When my mother died, now almost 4 years ago, among many other responses that I would have expected like grief, sadness, even anxiety I had one very unexpected response: I could only remember her goodness toward me. That is, with my brain I certainly could remember what a hard time the two of us had with one another all my life. I remember driving one time to her home which was about 50 miles away from where I lived; as I was coming closer I had the sensation that I was being asked to drive into a tiger’s open mouth. And yet right after her death at the heart level - after she died, that was where I was for a long time - at the heart level, all I could remember was her goodness and caring. I actually wondered how anybody could have come up with the saying: do not speak ill of the dead. To me,it seemed impossible to speak ill of my mother now that she had died because I absolutely could not think ill of her. Somehow the goodness that was part of our relationship absolutely flushed all the difficult moments out of my memory.

I had always tried to give her appropriate credit for her goodness while she was alive. My father died decades earlier when I was barely a teenager and I knew as a single parent she was trying to be a “good” parent. In fact, she did much more than could have been expected of her. But the best I could do emotionally was to be a fair “bookkeeper” to her good parent.

One day shortly after the funeral I was walking in the park where we had walked together almost daily the preceding five years. My mother had sold her house and had moved closer to me. In these last five years, we lived about five minutes from one another. I looked at the pond with great sadness recalling how we used to enjoy watching the geese and ducks as they formed families in the spring and left in the fall. It was still technically summer but the geese were gone. As in the previous years, they had left early, in early August, so much earlier than necessary I always thought with sadness even when my mother was alive. Now that she was gone their absence was unbearably poignant. We loved to observe these goose families together. Unlike the ducks where the poor mother duck was left to take care of her unruly little ones by herself, the geese were exemplary parent couples and the babies were exemplary goose babies. The mother and father would take up their protective positions at the front and the back of the row of youngsters swimming in a neat line between them. It was very easy to get attached to these families that we turned into our extended family, the happy goose families but also the struggling duck families.

On that one day, suddenly I saw this pond, now almost empty, as if infinitely deep, with its surface covered with a thin layer of fire flames. My mother’s goodness and her anger showed up as this pond with a cover of flames! But what I had previously perceived as her essence of anger turned out to have been a gossamer-thin surface web of little flames. And yet I had not able to jump through it.

Some years ago I had a friend who actually did a firewalk, I think someplace in Hawaii with one of those confidence-building gurus. Somehow, with the right attitude. she said it is possible to walk on burning coals, or actually the burning embers. When she had told me about it I found it incredible that somebody could consciously decide to walk on burning coals. She said that most people in her group took the challenge and were successful.

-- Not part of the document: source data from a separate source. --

Gene set: CEP152
Species: Homo sapiens
Database: Harmonizome dataset CM4AI KOLF21J CRISPRi Gene Perturbation Atlas
Description: centrosomal protein 152kDa. This gene encodes a protein that is thought to be involved with centrosome function. Mutations in this gene have been associated with primary microcephaly (MCPH4). Alternative splicing results in multiple transcript variants. [provided by RefSeq, Aug 2010] (NCBI Entrez Gene Database, 22995)
Set type: gene perturbation
Association: gene-gene perturbation associations by differential expression of gene A following perturbation of gene B
Measurement: gene expression by RNA-seq

Increased expression (269):
AKR1C3, INHBA, ACMSD, SPOCD1, C5AR1, ANKRD65, BATF3, GADD45B, FSTL3, CEBPZOS, TM4SF20, ECEL1, CLEC6A, POLG, RANBP9, KIAA1614, KCNK12, WDR72, NBPF20, LTC4S, ADCY10, IKZF3, GLIPR1L1, DHFR2, TMIE,
PCDH12, KRT7, HDAC11, ATP2C2, C11orf87, XRCC4, FPR3, ZNF597, RLBP1, KNG1, SIK3, HPCAL4, CYP2E1, ABCC2, ZNF584, PLEKHD1, CD93, LDHB, NAPSA, RENBP, NR1H4, SLC26A3, TMPRSS11E, CXXC5, UPB1,
GABRA1, SIRT4, MYCT1, FBXO6, SLC23A1, VAMP5, ARSA, RGPD8, CR1, SMC1B, OC90, CRYGB, CRYGN, EFNA2, NSMF, ADRB2, TMTC1, HES7, SERPINE3, HORMAD2, HYAL3, CA3, PDZD9, FRMD1, VSTM2L,
ACCS, RCSD1, SULT1A3, NT5E, LOC124903233, ZNF726, ALX3, RAD17, ACTA2, SRGN, SLC2A5, LEAP2, RPS7, ASB5, DRC3, TSPAN4, BCO2, TUBA4B, IRAG2, PYCR3, SPAAR, CFAP90, CFAP161, TRMT9B, RTL5,
NTMT2, CFAP119, INKA1, NSG2, MINDY2, CFAP410, ODAD1, MISP3, CSF1, LTF, MEOX2, FCER2, OR51B5, FAM78A, LCAT, CCDC17, VSIR, TNFSF13B, OAS3, FOXD1, TXLNG, ACTL8, TM6SF2, CATSPER4, PTP4A2,
WDR93, METTL5, GDF6, CEP131, MTMR11, C7orf57, CACNG4, TATDN1, OSCP1, SCIMP, GDF15, TPTE, ZNF573, ZNF436, KRTAP5-11, CLEC4G, CBX4, HSD17B2, MAB21L3, ATP6V1E1, RANBP3L, CCDC22, CAGE1, MIEN1, CRHR2,
RAB5A, RUMY3, IL40, CD53, POLR3C, GAB3, ZNF57, DENND4A, ZNF546, CDC20B, C11orf91, PKHD1L1, NUP210, TIGD6, FAM163B, MCAT, TMEM204, HSPG2, TEKT5, CLSPN, TSPAN16, ERVV-2, POU4F2, HFE, AHRR,
CASQ1, SPIN2A, FAM151A, PLA2G5, C22orf31, TEX22, ADRA2C, ZNF835, INSL6, KLHL10, CDK20, NFATC1, P2RX1, KLK14, CEL, ZNF750, XIRP2, SCN1B, SLC38A8, ISYNA1, FAT2, MRPS5, CDH22, CHST5, MANEAL,
DGKA, RNASEL, PFKFB1, WFDC13, PSD2, VPREB3, MMADHC, CORIN, EFEMP2, DNAH6, SPHK1, ZC2HC1A, RGPD5, PLA2G10, RAMP1, VSX1, CDC73, CHD1L, NAALAD2, OVCH1, STK38, MPP4, TNFSF9, RTP1, EVPL,
CFAP54, OSMR, EPHB1, EIF3CL, CLCNKB, TCF21, HSF5, ALDH1L1, CMTM5, NTSR2, SPATS2L, GABRE, CPM, HS3ST6, LETMD1, APOB, PTGDR, DUSP28, PRKAR1B, DNAH1, KCNH1, SULT1C2, APOL6, AQP1, TLCD2,
KCTD11, CHRM2, ACTR3C, AMOTL1, ATP5MG, AHR, BNC2, ARL14EP, TRAPPC13, CHD4, LAPTM4B, POLR1D, CDC123, COG1, LARP1B, RPLP0, RMI2, SETBP1, VWCE

Decreased expression (143):
- NFATC2 (nuclear factor of activated T cells 2)
- SIRPA (signal regulatory protein alpha)
- RNF113A (ring finger protein 113A)
- PRIM1 (DNA primase subunit 1)
- SAXO2 (stabilizer of axonemal microtubules 2)
- ABHD14A (abhydrolase domain containing 14A)
- TNIP1 (TNFAIP3 interacting protein 1)
- ZNF432 (zinc finger protein 432)
- PALM (paralemmin)
- PAF1 (PAF1 component of Paf1/RNA polymerase II complex)
- KAT5 (lysine acetyltransferase 5)
- CAMK2N1 (calcium/calmodulin dependent protein kinase II inhibitor 1)
- LEFTY2 (left-right determination factor 2)
- ZNF605 (zinc finger protein 605)
- VPS72 (vacuolar protein sorting 72 homolog)
- SMIM3 (small integral membrane protein 3)
- TAPBP (TAP binding protein)
- LHX4 (LIM homeobox 4)
- CDIP1 (cell death inducing p53 target 1)
- CBX5 (chromobox 5)
- FBXW5 (F-box and WD repeat domain containing 5)
- MT1G (metallothionein 1G)
- DMAP1 (DNA methyltransferase 1 associated protein 1)
- ELMO3 (engulfment and cell motility 3)
- SPESP1 (sperm equatorial segment protein 1)
- SOX15 (SRY-box transcription factor 15)
- STX16 (syntaxin 16)
- C5orf63 (chromosome 5 open reading frame 63)
- ZBTB47 (zinc finger and BTB domain containing 47)
- CLSTN2 (calsyntenin 2)
- DIPK1B (divergent protein kinase domain 1B)
- DPPA2 (developmental pluripotency associated 2)
- MINDY1 (MINDY lysine 48 deubiquitinase 1)
- RDH12 (retinol dehydrogenase 12)
- ZSCAN23 (zinc finger and SCAN domain containing 23)
- REEP3 (receptor accessory protein 3)
- GM2A (ganglioside GM2 activator)
- LRRC37A (leucine rich repeat containing 37A)
- RPL13A (ribosomal protein L13a)
- RNF43 (ring finger protein 43)
- ZNF691 (zinc finger protein 691)
- SMAP2 (small ArfGAP2)
- ZFP28 (ZFP28 zinc finger protein)
- SPDYE18 (speedy/RINGO cell cycle regulator family member E18)
- COL6A3 (collagen type VI alpha 3 chain)
- PDE1C (phosphodiesterase 1C)
- RNF26 (ring finger protein 26)
- CLSTN3 (calsyntenin 3)
- ID4 (inhibitor of DNA binding 4)
- ST3GAL1 (ST3 beta-galactoside alpha-2,3-sialyltransferase 1)
- MVB12A (multivesicular body subunit 12A)
- TRIM38 (tripartite motif containing 38)
- TAMM41 (TAM41 mitochondrial translocator assembly and maintenance homolog)
- HNRNPDL (heterogeneous nuclear ribonucleoprotein D like)
- RC3H2 (ring finger and CCCH-type domains 2)
- ANO9 (anoctamin 9)
- LRRTM3 (leucine rich repeat transmembrane neuronal 3)
- WDR81 (WD repeat domain 81)
- QRICH2 (glutamine rich 2)
- ADAMTS9 (ADAM metallopeptidase with thrombospondin type 1 motif 9)
- BTN3A2 (butyrophilin subfamily 3 member A2)
- LHCGR (luteinizing hormone/choriogonadotropin receptor)
- PIGQ (phosphatidylinositol glycan anchor biosynthesis class Q)
- NTRK3 (neurotrophic receptor tyrosine kinase 3)
- ATG2A (autophagy related 2A)
- ZCWPW1 (zinc finger CW-type and PWWP domain containing 1)
- CLTB (clathrin light chain B)
- CWC22 (CWC22 spliceosome associated protein)
- N4BP1 (NEDD4 binding protein 1)
- ATMIN (ATM interactor)
- ABAT (4-aminobutyrate aminotransferase)
- PCDHGA6 (protocadherin gamma subfamily A, 6)
- MAGEE1 (MAGE family member E1)
- ZFHX2 (zinc finger homeobox 2)
- HNRNPU (heterogeneous nuclear ribonucleoprotein U)
- POLR3B (RNA polymerase III subunit B)
- ENOX1 (ecto-NOX disulfide-thiol exchanger 1)
- DUOX1 (dual oxidase 1)
- ZNF783 (zinc finger protein 783)
- MTFR1 (mitochondrial fission regulator 1)
- RABGGTA (Rab geranylgeranyltransferase subunit alpha)
- DRC4 (dynein regulatory complex subunit 4)
- SMAD3 (SMAD family member 3)
- OGT (O-linked N-acetylglucosamine (GlcNAc) transferase)
- P2RY14 (purinergic receptor P2Y14)
- TM4SF18 (transmembrane 4 L six family member 18)
- DPH3 (diphthamide biosynthesis 3)
- DND1 (DND microRNA-mediated repression inhibitor 1)
- HNRNPAB (heterogeneous nuclear ribonucleoprotein A/B)
- AMH (anti-Mullerian hormone)
- DCTN1 (dynactin subunit 1)
- SLC60A1 (solute carrier family 60 member 1)
- ZNF277 (zinc finger protein 277)
- ITGA10 (integrin subunit alpha 10)
- DOCK2 (dedicator of cytokinesis 2)
- HPSE2 (heparanase 2 (inactive))
- KLF11 (KLF transcription factor 11)
- IGFBP5 (insulin like growth factor binding protein 5)
- ICMT (isoprenylcysteine carboxyl methyltransferase)
- GAL3ST1 (galactose-3-O-sulfotransferase 1)
- DEF6 (DEF6 guanine nucleotide exchange factor)
- ST8SIA6 (ST8 alpha-N-acetyl-neuraminide alpha-2,8-sialyltransferase 6)
- BLTP3B (bridge-like lipid transfer protein family member 3B)
- AARS2 (alanyl-tRNA synthetase 2, mitochondrial)
- DHX30 (DExH-box helicase 30)
- FAAP100 (FA core complex associated protein 100)
- ABCA2 (ATP binding cassette subfamily A member 2)
- SLF1 (SMC5/6 complex localization factor 1)
- DNAJA3 (DnaJ heat shock protein family (Hsp40) member A3)
- ACAT2 (acetyl-CoA acetyltransferase 2)
- ZFYVE28 (zinc finger FYVE-type containing 28)
- ATG16L2 (autophagy related 16 like 2)
- NPIPA1 (nuclear pore complex interacting protein family member A1)
- NPIPB12 (nuclear pore complex interacting protein family member B12)
- SLC24A5 (solute carrier family 24 member 5)
- AK1 (adenylate kinase 1)
- TFAP2C (transcription factor AP-2 gamma)
- AKTIP (AKT interacting protein)
- RPRD1B (regulation of nuclear pre-mRNA domain containing 1B)
- ADM2 (adrenomedullin 2)
- EBF3 (EBF transcription factor 3)
- TTC32 (tetratricopeptide repeat domain 32)
- PAIP2 (poly(A) binding protein interacting protein 2)
- EDNRA (endothelin receptor type A)
- KLHL4 (kelch like family member 4)
- TMEM80 (transmembrane protein 80)
- PDZD11 (PDZ domain containing 11)
- USP51 (ubiquitin specific peptidase 51)
- CADPS (calcium dependent secretion activator)
- LYPD6 (LY6/PLAUR domain containing 6)
- SPINT1 (serine peptidase inhibitor, Kunitz type 1)
- RNASEH2C (ribonuclease H2 subunit C)
- SERHL2 (serine hydrolase like 2)
- PLAAT1 (phospholipase A and acyltransferase 1)
- CPEB1 (cytoplasmic polyadenylation element binding protein 1)
- G6PD (glucose-6-phosphate dehydrogenase)
- DHX33 (DEAH-box helicase 33)
- GNAI2 (G protein subunit alpha i2)
- PTEN (phosphatase and tensin homolog)
- TFRC (transferrin receptor)
- EPS8 (EGFR pathway substrate 8, signaling adaptor)
- SYN3 (synapsin III)
- TUBG2 (tubulin gamma 2)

A little research on this tells me that it is not actually a matter of attitude, or supernatural faith but really simple physics having to do with thermal conductivity. Heat from the embers cannot be transferred to feet quickly enough to burn them if you walk quickly and lightly enough.
Also one cannot run because then the feet sink deeper and burning can result.

I have been trying to practice firewalking since that day. A few days ago, I had a check-up visit with my doctor. For some complicated reasons, he was extremely angry with me, implying that I had stupidly put him into a difficult situation. His anger, although not quite explicit, was still scary enough. Once again I was facing an angry tiger’s open mouth. I really did not want to be left without a doctor and yet I needed to stand my ground and not run from the fire. So I repeatedly insisted on explaining what had happened from my perspective.
I guess I somehow found the sweet spot where I was walking briskly, but not running, and especially not refusing to step into the fire. And, miracle of miracles, I did not get burned. We reached an understanding.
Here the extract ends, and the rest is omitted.